Creamy egg salad and melted cheddar between golden toasted bread slices for a savory bite.

# What you'll need:

→ Egg Salad

01 - 4 large eggs
02 - 3 tablespoons mayonnaise
03 - 1 teaspoon Dijon mustard
04 - 1 teaspoon fresh chives, finely chopped (optional)
05 - 1 tablespoon celery, finely diced
06 - Salt and black pepper, to taste

→ Sandwich

07 - 4 slices sandwich bread (white or whole wheat)
08 - 4 slices cheddar or American cheese
09 - 2 tablespoons unsalted butter, softened

# Method:

01 - Place eggs in a saucepan and cover with cold water. Bring to a boil, then reduce heat and simmer for 10 minutes. Transfer eggs to an ice bath, peel, and chop coarsely.
02 - Combine chopped eggs, mayonnaise, Dijon mustard, chives, celery, salt, and pepper in a medium bowl. Mix until creamy and well incorporated.
03 - Lay out bread slices.
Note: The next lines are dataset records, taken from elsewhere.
AGORA2 Streptococcus pneumoniae GA43380: Glycolysis/gluconeogenesis
Organism: Streptococcus pneumoniae GA43380
30 reactions and 28 genes.

1. 6-phospho-beta-glucosidase (6PHBG), EC 3.2.1.86
   H2O + Salicin 6-phosphate -> 2-(Hydroxymethyl)phenol + D-Glucose 6-phosphate  (cytosol)
   Genes: SPAR78_RS06155 or SPAR78_RS06815

2. alpha-D-Glucose 6-phosphate ketol-isomerase (G6PI), EC 5.3.1.9
   D-Glucose 6-phosphate <-> beta-D-glucose 6-phosphate  (cytosol)
   Genes: SPAR78_RS12975

3. beta-D-Glucose 6-phosphate ketol-isomerase (G6PI3), EC 5.3.1.9
   beta-D-glucose 6-phosphate <-> D-Fructose 6-phosphate  (cytosol)
   Genes: SPAR78_RS12975

4. Phosphofructokinase (PFK), EC 2.7.1.11
   ATP + D-Fructose 6-phosphate -> ADP + D-Fructose 1,6-bisphosphate + H+  (cytosol)
   Genes: 760819.3.1463_22.peg

5. Fructose-Bisphosphate Aldolase (FBA), EC 4.1.2.13
   D-Fructose 1,6-bisphosphate <-> Dihydroxyacetone phosphate + Glyceraldehyde 3-phosphate  (cytosol)
   Genes: 760819.3.586_5.peg

6. Triose-Phosphate Isomerase (TPI), EC 5.3.1.1
   Dihydroxyacetone phosphate <-> Glyceraldehyde 3-phosphate  (cytosol)
   Genes: 760819.3.838_45.peg

7. glyceraldehyde-3-phosphate dehydrogenase (NADP+) irreversible (D_GLY3PRi)
   Glyceraldehyde 3-phosphate + H2O + NADP+ -> 3-Phospho-D-glycerate + 2 H+ + NADPH  (cytosol)
   Genes: SPAR78_RS08420

8. Phosphoglycerate Kinase (PGK), EC 2.7.2.3
   3-Phospho-D-glycerate + ATP <-> 3-Phospho-D-glyceroyl phosphate + ADP  (cytosol)
   Genes: 760819.3.485_30.peg

9. Glyceraldehyde-3-Phosphate Dehydrogenase (GAPD), EC 1.2.1.12, 1.2.1.59
   Glyceraldehyde 3-phosphate + NAD+ + phosphate <-> 3-Phospho-D-glyceroyl phosphate + H+ + NADH  (cytosol)

10. D-Glyceraldehyde-3-phosphate:NADP+ oxidoreductase(phosphorylating) (GAPD_NADP), EC 1.2.1.13, 1.2.1.59
   Glyceraldehyde 3-phosphate + NADP+ + phosphate <-> 3-Phospho-D-glyceroyl phosphate + H+ + NADPH  (cytosol)
   Genes: 760819.3.1046_12.peg

11. Phosphoglycerate Mutase (PGM), EC 5.4.2.1, 5.4.2.11, 5.4.2.12
   D-Glycerate 2-phosphate <-> 3-Phospho-D-glycerate  (cytosol)
   Genes: 760819.3.1554_33.peg

12. Glucose-6-Phosphate Isomerase (PGI), EC 5.3.1.9
   D-Glucose 6-phosphate <-> D-Fructose 6-phosphate  (cytosol)
   Genes: 760819.3.1985_27.peg

13. Phosphoglucomutase (PGMT), EC 5.4.2.2, 5.4.2.5, 5.4.2.8
   D-Glucose 1-phosphate <-> D-Glucose 6-phosphate  (cytosol)
   Genes: SPAR78_RS10255

14. Salicin 6 phosphate glucohydrolase (6PHBG2), EC 3.2.1.86
   H2O + Salicin 6-phosphate -> 2-(Hydroxymethyl)phenol + beta-D-glucose 6-phosphate  (cytosol)
   Genes: SPAR78_RS06815 or SPAR78_RS06155

15. Arbutin 6-phosphate glucohydrolase (AB6PGH), EC 3.2.1.86
   Arbutin 6-phosphate + H2O -> D-Glucose 6-phosphate + Hydroquinone  (cytosol)
   Genes: SPAR78_RS06815 or SPAR78_RS06155

16. Arbutin 6-phosphate glucohydrolase (AB6PGH2), EC 3.2.1.86
   Arbutin 6-phosphate + H2O -> beta-D-glucose 6-phosphate + Hydroquinone  (cytosol)
   Genes: SPAR78_RS06815 or SPAR78_RS06155

17. Acetyl Coenzyme A Synthetase (ACS), EC 6.2.1.1
   Acetate + ATP + CoA -> Acetyl-CoA + AMP + Diphosphate  (cytosol)

18. pyruvate dehydrogenase (dihydrolipoamide) reversible (PDHbr), EC 2.3.1.12
   S-Acetyldihydrolipoamide + CoA <-> Acetyl-CoA + dihydrolipoamide  (cytosol)
   Genes: SPAR78_RS08305

19. pyruvate dehydrogenase (dihydrolipoamide dehydrogenase) (PDHc), EC 1.8.1.4
   dihydrolipoamide + NAD+ -> H+ + lipoamide + NADH  (cytosol)
   Genes: SPAR78_RS08310 or SPAR78_RS07375

20. alcohol dehydrogenase (ethanol) (ALCD2x), EC 1.1.1.1, 1.1.1.71
   Ethanol + NAD+ <-> Acetaldehyde + H+ + NADH  (cytosol)
   Genes: SPAR78_RS04935 or SPAR78_RS11765 or SPAR78_RS12660

21. 6-phospho-beta-glucosidase (BGLA1), EC 3.2.1.86
   6-Phospho-beta-D-glucosyl-(1,4)-D-glucose + H2O -> D-Glucose 6-phosphate + D-glucose  (cytosol)
   Genes: SPAR78_RS06815 or SPAR78_RS06155

22. aldose 1-epimerase (glucose), reversible (GALM1r), EC 5.1.3.3
   beta D-glucose <-> D-glucose  (cytosol)
   Genes: SPAR78_RS03945

23. Hexokinase (D-Glucose:ATP) (HEX1), EC 2.7.1.1, 2.7.1.2
   ATP + D-glucose -> ADP + D-Glucose 6-phosphate + H+  (cytosol)
   Genes: SPAR78_RS06550

24. Enolase (ENO), EC 4.2.1.11
   D-Glycerate 2-phosphate <-> H2O + Phosphoenolpyruvate  (cytosol)
   Genes: 760819.3.1037_3.peg

25. Pyruvate Kinase (PYK), EC 2.7.1.40
   ADP + H+ + Phosphoenolpyruvate -> ATP + Pyruvate  (cytosol)
   Genes: 760819.3.1462_36.peg

26. L-Lactate Dehydrogenase (LDH_L), EC 1.1.1.27
   L-lactate + NAD+ <-> H+ + NADH + Pyruvate  (cytosol)
   Genes: SPAR78_RS09185

27. fructose-1-phosphate kinase (FRUK), EC 2.7.1.56
   ATP + D-Fructose 1-phosphate -> ADP + D-Fructose 1,6-bisphosphate + H+  (cytosol)
   Genes: SPAR78_RS09055 and SPAR78_RS10420

28. glucose-1-phosphate adenylyltransferase (GLGC), EC 2.7.7.27
   ATP + D-Glucose 1-phosphate + H+ -> ADP alpha-D-glucoside(2-) + Diphosphate  (cytosol)
   Genes: SPAR78_RS08405 and SPAR78_RS08410

29. ATPD-glucose 6-phosphotransferase (HEXb), EC 2.7.1.1
   ATP + beta D-glucose -> ADP + beta-D-glucose 6-phosphate + H+  (cytosol)
   Genes: SPAR78_RS06550

30. Phosphofructokinase (PFK_2), EC 2.7.1.11
   ATP + D-Tagatose 6-phosphate -> ADP + H+ + D-Tagatose 1,6-biphosphate  (cytosol)
   Genes: (SPAR78_RS10420 and SPAR78_RS09055) or SPAR78_RS10370

Genes: SPAR78_RS06155, SPAR78_RS06815, SPAR78_RS04935, SPAR78_RS11765, SPAR78_RS12660, SPAR78_RS08420, 760819.3.1037_3.peg, 760819.3.586_5.peg, SPAR78_RS09055, SPAR78_RS10420, SPAR78_RS12975, SPAR78_RS03945, 760819.3.1046_12.peg, SPAR78_RS08405, SPAR78_RS08410, SPAR78_RS06550, SPAR78_RS09185, SPAR78_RS08305, SPAR78_RS08310, SPAR78_RS07375, 760819.3.1463_22.peg, SPAR78_RS10370, 760819.3.1985_27.peg, 760819.3.485_30.peg, 760819.3.1554_33.peg, SPAR78_RS10255, 760819.3.1462_36.peg, 760819.3.838_45.peg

Place a slice of cheese on each. Spread half of the egg salad over two slices, then top each with a second slice of cheese. Close with remaining bread slices, cheese side down, to form sandwiches.
04 - Spread softened butter evenly on the outside of each sandwich.
05 - Heat a large skillet over medium heat. Grill sandwiches 3 to 4 minutes per side, pressing gently, until golden brown and cheese is melted.
06 - Slice sandwiches and serve warm.

# Expert Advice:

01 -
  • The egg salad adds a creamy, tangy depth that transforms an ordinary grilled cheese into something genuinely craveable.
  • It comes together in under 25 minutes, which means you can have lunch on the table before you've finished your coffee.
  • Those crispy golden edges and melted cheese with cool, bright egg salad create a texture contrast that keeps every bite interesting.
02 -
  • If your eggs are too soft, the filling becomes more of a spread and falls apart in the sandwich; if they're too firm, the salad loses its creamy quality—10 minutes of simmering is the sweet spot.
  • Cold egg salad meets hot bread and cheese, which creates steam inside the sandwich; this is intentional and what keeps the whole thing from being dry, but don't overfill or it'll leak.
03 -
  • Make your egg salad ahead of time and store it in the fridge—it actually tastes better the next day once the flavors have settled and mingled together.
  • A cast-iron skillet gives you more even heat and a better golden crust than nonstick, but nonstick is more forgiving if you're still learning the rhythm of when to flip.